Thank goodness not everyone can make a living off of their childhood ambitions. Otherwise, who would serve as insurance actuaries?
Yet, I have no doubt there are bean counters, ambulance-chasing barristers, and real estate vulgarians who are actually secret artists, poets, and book reviewers. They stuff those talents and yearnings far down their psyches, trying to fit into the company and industry with which they’ve thrown their lot.
Naturally, they’re not happy campers. In fact, some of them have probably lost their jobs because they never do manage the proper chameleon act. Others hang on, miserable, in it only for the paycheck. Some get through the day with peppy pills, funny weeds, or adult beverages.
David Couper would like to help you. In Outsiders on the Inside: How to Create a Winning Career . . . Even When You Don’t Fit In!, Couper, a career coach and veteran outsider, relates his own challenges trying to meld with Arthur Anderson’s culture and provides many pages of advice and anecdotes for the square pegs of the business world.
Unlike other career books, Couper’s will not tell you how to climb the greasy pole, play cutthroat office politics, leaving your rivals rubbing their eyes in wonder and disbelief. He is a gentler soul: For him, being a successful outsider is about not fitting in and celebrating it—whether it means finding an employer that loves your uniqueness or starting your own enterprise.
This is a good thing.
I do have a few issues, however.
Couper’s own Arthur Anderson example, because it is a centerpiece of Outsiders, leaves the distinct impression that fitting in can often be a matter of serendipity. Whereas British-born Couper’s quirky creativity was verboten in Anderson’s London office, it was a winner at Anderson-Chicago. The fact that Couper even ended up in Chicago was somewhat by chance.

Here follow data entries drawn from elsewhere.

Organism: Selaginella moellendorffii
Source: MapMan bin assignment (PLAZA 5.0)

Genes assigned to this bin (2):
- SMO139G0070
- SMO157G0011

MapMan bin: DNA damage response > nucleotide excision repair (NER) > global genome nucleotide excision repair (GG-NER) > DNA repair protein (XPC)
Identifier: 14.6.1.2
Parent terms: is a DNA damage response > nucleotide excision repair (NER) > global genome nucleotide excision repair (GG-NER)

Sadly, that may be the whole point. People may be able to control their careers (or destinies) to a point but that critter called “chance” gets in the way, sometimes opening, other times closing doors. Sometimes it offers doors number 1, 2, or 3. Best of luck.
Of course, the subjects of chance, luck, or chimps throwing darts at the stock listings’ page don’t necessarily sell books. “Proven” methods do. Couper has many—topics, sub-topics, and endless numbered lists—all which cry out for a firmer editorial hand and book design.
Nevertheless, if you can’t afford Couper as a coach, Outsiders on the Inside may be the next best thing.
And for those of you in the hipster community still harboring dreams of becoming actuaries . . . your book has not yet been written (but will be shortly, I promise).